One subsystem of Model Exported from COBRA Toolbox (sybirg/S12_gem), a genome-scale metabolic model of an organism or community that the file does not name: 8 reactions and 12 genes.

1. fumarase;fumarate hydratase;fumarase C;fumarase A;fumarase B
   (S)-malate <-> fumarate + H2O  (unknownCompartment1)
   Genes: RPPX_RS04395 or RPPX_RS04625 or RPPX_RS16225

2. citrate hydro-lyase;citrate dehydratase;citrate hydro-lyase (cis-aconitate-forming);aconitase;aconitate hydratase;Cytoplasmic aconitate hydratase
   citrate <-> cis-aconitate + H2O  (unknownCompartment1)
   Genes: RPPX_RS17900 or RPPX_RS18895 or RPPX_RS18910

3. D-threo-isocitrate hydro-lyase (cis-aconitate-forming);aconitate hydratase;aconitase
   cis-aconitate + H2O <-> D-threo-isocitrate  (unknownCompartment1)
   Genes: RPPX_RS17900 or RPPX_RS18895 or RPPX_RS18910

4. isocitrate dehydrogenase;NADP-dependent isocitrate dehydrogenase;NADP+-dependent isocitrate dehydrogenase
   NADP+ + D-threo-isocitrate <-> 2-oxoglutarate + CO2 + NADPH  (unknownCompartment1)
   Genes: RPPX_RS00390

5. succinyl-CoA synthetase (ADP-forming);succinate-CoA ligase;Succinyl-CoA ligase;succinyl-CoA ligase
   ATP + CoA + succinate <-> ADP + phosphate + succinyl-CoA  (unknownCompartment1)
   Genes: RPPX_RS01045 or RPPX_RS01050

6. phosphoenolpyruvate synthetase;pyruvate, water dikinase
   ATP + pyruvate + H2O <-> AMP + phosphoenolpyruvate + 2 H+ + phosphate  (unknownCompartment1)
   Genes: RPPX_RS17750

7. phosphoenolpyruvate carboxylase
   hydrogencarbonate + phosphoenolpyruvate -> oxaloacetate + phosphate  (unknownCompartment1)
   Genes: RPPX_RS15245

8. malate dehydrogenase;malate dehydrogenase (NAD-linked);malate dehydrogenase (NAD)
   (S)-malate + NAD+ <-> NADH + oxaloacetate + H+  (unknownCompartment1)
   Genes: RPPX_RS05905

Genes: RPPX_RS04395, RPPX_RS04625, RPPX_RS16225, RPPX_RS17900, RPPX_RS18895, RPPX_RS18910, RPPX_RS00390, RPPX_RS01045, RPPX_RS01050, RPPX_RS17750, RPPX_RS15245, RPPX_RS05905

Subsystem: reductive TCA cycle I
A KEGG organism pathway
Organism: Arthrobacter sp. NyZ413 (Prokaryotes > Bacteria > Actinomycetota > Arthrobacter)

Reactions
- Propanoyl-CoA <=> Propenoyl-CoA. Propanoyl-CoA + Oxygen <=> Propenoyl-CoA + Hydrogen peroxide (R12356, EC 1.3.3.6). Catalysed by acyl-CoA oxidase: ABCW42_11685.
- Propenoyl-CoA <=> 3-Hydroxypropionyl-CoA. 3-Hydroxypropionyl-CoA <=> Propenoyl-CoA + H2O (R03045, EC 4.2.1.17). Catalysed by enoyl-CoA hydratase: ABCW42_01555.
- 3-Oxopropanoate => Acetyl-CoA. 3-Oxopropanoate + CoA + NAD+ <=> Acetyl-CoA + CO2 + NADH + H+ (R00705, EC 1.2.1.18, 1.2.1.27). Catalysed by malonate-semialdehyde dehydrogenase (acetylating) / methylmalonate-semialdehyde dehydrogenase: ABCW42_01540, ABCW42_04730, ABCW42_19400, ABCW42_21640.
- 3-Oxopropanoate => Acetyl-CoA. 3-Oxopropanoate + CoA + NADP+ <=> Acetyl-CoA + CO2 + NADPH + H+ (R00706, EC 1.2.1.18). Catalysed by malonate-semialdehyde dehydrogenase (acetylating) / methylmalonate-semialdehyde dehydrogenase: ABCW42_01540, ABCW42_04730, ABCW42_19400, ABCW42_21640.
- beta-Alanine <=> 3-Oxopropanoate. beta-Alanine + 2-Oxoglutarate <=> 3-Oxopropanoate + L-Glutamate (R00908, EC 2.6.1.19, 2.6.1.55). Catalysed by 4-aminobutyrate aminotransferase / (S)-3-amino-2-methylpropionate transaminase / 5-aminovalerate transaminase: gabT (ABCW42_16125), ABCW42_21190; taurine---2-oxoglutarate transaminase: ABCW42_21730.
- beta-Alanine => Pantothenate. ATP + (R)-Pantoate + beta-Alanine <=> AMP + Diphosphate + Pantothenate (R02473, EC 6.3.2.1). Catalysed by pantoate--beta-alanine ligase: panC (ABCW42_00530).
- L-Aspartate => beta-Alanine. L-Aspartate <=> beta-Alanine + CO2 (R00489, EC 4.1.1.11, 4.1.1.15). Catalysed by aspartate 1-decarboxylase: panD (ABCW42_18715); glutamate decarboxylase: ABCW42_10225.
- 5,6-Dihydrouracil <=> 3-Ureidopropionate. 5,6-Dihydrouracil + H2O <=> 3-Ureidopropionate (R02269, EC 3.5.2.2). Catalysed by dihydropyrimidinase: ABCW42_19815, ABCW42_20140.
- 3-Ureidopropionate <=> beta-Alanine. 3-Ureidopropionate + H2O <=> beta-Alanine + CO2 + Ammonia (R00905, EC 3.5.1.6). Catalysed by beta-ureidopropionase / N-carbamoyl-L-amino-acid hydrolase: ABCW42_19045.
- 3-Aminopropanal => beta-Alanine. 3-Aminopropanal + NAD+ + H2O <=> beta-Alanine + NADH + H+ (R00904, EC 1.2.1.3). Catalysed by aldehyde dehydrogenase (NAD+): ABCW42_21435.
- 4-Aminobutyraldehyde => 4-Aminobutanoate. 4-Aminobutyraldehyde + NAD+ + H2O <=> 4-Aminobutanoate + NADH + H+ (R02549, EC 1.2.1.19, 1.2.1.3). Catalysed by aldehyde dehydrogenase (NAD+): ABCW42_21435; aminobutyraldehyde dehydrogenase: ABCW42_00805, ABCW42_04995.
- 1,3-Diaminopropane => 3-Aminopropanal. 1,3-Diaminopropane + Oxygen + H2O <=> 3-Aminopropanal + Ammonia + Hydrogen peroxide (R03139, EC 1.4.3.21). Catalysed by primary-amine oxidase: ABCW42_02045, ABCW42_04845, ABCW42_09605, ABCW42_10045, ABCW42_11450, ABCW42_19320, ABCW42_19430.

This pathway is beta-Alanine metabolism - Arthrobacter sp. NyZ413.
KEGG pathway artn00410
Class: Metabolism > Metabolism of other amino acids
============
§ **Requirement**
Copy all the lines from the data above that hold the word "Oxygen".

§ **Result below**
- Propanoyl-CoA <=> Propenoyl-CoA. Propanoyl-CoA + Oxygen <=> Propenoyl-CoA + Hydrogen peroxide (R12356, EC 1.3.3.6). Catalysed by acyl-CoA oxidase: ABCW42_11685.
- 1,3-Diaminopropane => 3-Aminopropanal. 1,3-Diaminopropane + Oxygen + H2O <=> 3-Aminopropanal + Ammonia + Hydrogen peroxide (R03139, EC 1.4.3.21). Catalysed by primary-amine oxidase: ABCW42_02045, ABCW42_04845, ABCW42_09605, ABCW42_10045, ABCW42_11450, ABCW42_19320, ABCW42_19430.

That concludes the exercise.